TASK ITEM
Exactly the lines starting at the line containing "Text-mined or predicted" and ending at the line containing "L-arginine biosynthesis in" are to be written out from the listing below, both included.

<<<<

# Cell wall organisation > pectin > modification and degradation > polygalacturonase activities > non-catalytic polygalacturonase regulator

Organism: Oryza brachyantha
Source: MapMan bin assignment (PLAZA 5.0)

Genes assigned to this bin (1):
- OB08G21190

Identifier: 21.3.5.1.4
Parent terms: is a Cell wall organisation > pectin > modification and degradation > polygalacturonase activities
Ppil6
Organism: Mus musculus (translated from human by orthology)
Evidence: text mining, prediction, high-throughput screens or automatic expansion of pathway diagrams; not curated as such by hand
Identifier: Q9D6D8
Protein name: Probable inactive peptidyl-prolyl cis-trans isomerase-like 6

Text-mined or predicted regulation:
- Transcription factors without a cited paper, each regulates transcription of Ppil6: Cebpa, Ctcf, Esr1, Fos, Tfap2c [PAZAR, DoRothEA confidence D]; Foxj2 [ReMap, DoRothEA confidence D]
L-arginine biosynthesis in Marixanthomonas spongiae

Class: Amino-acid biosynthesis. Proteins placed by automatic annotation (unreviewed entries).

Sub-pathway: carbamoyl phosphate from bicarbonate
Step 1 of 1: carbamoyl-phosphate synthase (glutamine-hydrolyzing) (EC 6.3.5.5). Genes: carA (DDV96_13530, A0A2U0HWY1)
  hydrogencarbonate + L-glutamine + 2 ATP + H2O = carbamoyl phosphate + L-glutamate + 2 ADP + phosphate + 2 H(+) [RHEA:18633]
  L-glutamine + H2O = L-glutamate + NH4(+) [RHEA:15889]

>>>>

TASK RESULT
Text-mined or predicted regulation:
- Transcription factors without a cited paper, each regulates transcription of Ppil6: Cebpa, Ctcf, Esr1, Fos, Tfap2c [PAZAR, DoRothEA confidence D]; Foxj2 [ReMap, DoRothEA confidence D]
L-arginine biosynthesis in Marixanthomonas spongiae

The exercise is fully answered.